**Task material**
------------------------

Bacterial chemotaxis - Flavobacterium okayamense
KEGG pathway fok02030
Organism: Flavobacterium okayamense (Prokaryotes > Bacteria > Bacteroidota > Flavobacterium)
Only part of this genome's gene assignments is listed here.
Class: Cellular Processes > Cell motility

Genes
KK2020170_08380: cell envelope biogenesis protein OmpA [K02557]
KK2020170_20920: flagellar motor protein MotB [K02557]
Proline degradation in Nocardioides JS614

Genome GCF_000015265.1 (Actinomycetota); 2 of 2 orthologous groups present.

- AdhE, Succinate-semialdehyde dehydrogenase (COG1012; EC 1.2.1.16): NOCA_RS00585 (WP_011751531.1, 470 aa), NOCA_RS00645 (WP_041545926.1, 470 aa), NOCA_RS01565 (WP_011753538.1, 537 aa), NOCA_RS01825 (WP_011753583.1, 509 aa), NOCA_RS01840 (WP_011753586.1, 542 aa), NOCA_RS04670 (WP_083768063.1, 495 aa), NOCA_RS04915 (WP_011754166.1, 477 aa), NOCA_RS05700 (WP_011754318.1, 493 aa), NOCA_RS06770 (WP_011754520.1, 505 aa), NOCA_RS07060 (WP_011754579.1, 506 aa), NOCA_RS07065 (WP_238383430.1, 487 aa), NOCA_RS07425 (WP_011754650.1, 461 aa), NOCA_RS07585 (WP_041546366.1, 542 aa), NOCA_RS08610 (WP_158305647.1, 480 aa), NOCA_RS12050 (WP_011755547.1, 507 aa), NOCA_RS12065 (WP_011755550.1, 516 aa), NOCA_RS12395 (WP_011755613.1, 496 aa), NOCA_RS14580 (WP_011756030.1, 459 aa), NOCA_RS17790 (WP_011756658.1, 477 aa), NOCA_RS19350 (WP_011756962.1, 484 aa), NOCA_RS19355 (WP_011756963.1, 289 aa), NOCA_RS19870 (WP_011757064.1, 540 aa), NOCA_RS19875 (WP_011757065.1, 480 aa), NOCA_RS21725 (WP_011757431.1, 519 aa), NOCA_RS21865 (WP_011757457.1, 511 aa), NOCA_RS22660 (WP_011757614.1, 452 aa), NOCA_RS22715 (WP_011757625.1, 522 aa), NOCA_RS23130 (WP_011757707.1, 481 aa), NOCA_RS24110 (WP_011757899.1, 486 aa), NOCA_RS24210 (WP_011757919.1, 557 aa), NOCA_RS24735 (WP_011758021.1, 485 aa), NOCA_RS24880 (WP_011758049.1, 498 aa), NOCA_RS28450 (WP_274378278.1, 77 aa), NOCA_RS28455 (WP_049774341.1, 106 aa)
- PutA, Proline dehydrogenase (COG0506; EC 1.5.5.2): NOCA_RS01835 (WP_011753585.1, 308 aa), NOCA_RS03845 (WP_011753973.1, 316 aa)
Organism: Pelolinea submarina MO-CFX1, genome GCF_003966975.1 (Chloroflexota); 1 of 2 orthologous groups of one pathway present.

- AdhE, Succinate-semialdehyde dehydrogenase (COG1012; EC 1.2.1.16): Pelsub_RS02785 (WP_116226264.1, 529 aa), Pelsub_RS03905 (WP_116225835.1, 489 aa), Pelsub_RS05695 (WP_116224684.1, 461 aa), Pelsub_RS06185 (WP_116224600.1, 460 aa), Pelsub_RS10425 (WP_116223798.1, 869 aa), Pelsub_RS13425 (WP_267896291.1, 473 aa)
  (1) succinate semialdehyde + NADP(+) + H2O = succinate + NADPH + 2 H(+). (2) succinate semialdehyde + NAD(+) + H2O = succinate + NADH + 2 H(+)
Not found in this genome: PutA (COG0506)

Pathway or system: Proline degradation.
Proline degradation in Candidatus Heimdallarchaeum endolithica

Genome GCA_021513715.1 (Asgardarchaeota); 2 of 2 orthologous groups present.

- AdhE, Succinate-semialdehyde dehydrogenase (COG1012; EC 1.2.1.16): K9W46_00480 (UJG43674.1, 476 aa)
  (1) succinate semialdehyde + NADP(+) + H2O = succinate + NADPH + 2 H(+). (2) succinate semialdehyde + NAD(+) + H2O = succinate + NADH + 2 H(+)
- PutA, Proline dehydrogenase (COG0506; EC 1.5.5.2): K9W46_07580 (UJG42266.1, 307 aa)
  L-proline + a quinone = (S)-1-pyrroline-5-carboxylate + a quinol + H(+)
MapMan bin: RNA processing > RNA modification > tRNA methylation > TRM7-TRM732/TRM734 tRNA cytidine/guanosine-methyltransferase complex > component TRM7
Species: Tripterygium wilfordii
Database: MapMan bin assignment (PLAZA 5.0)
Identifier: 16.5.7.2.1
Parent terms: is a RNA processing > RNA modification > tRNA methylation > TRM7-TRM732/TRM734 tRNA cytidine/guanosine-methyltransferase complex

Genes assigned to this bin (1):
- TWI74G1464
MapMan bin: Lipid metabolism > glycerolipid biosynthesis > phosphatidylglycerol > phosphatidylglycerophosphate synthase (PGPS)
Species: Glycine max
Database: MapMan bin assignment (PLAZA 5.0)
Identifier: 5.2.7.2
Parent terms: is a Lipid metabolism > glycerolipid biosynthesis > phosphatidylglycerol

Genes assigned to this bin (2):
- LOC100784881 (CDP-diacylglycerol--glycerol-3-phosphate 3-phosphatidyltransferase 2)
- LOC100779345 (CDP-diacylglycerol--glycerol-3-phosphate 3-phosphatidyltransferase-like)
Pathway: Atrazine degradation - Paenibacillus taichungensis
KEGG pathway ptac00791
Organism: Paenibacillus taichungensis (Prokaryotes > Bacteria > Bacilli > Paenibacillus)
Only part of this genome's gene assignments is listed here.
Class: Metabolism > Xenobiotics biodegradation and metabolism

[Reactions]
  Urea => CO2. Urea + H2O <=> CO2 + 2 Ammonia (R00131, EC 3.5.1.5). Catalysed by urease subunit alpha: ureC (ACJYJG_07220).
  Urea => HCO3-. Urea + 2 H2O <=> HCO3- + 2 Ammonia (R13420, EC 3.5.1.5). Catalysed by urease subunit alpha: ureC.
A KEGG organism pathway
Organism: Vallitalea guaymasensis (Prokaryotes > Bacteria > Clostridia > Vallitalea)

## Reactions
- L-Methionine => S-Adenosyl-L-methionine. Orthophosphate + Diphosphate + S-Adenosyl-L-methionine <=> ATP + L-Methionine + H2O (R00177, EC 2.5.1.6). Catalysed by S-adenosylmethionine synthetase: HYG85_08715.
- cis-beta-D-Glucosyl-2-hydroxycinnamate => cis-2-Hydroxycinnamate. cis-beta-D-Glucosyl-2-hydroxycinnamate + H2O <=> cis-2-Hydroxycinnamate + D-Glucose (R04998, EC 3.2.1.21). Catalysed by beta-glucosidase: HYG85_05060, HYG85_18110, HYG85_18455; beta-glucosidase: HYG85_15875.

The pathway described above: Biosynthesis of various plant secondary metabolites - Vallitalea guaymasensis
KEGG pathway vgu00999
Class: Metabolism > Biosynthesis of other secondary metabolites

------------------------

From the material above, report how many lines contain the word "modification", giving only the number.

**Answer below**
2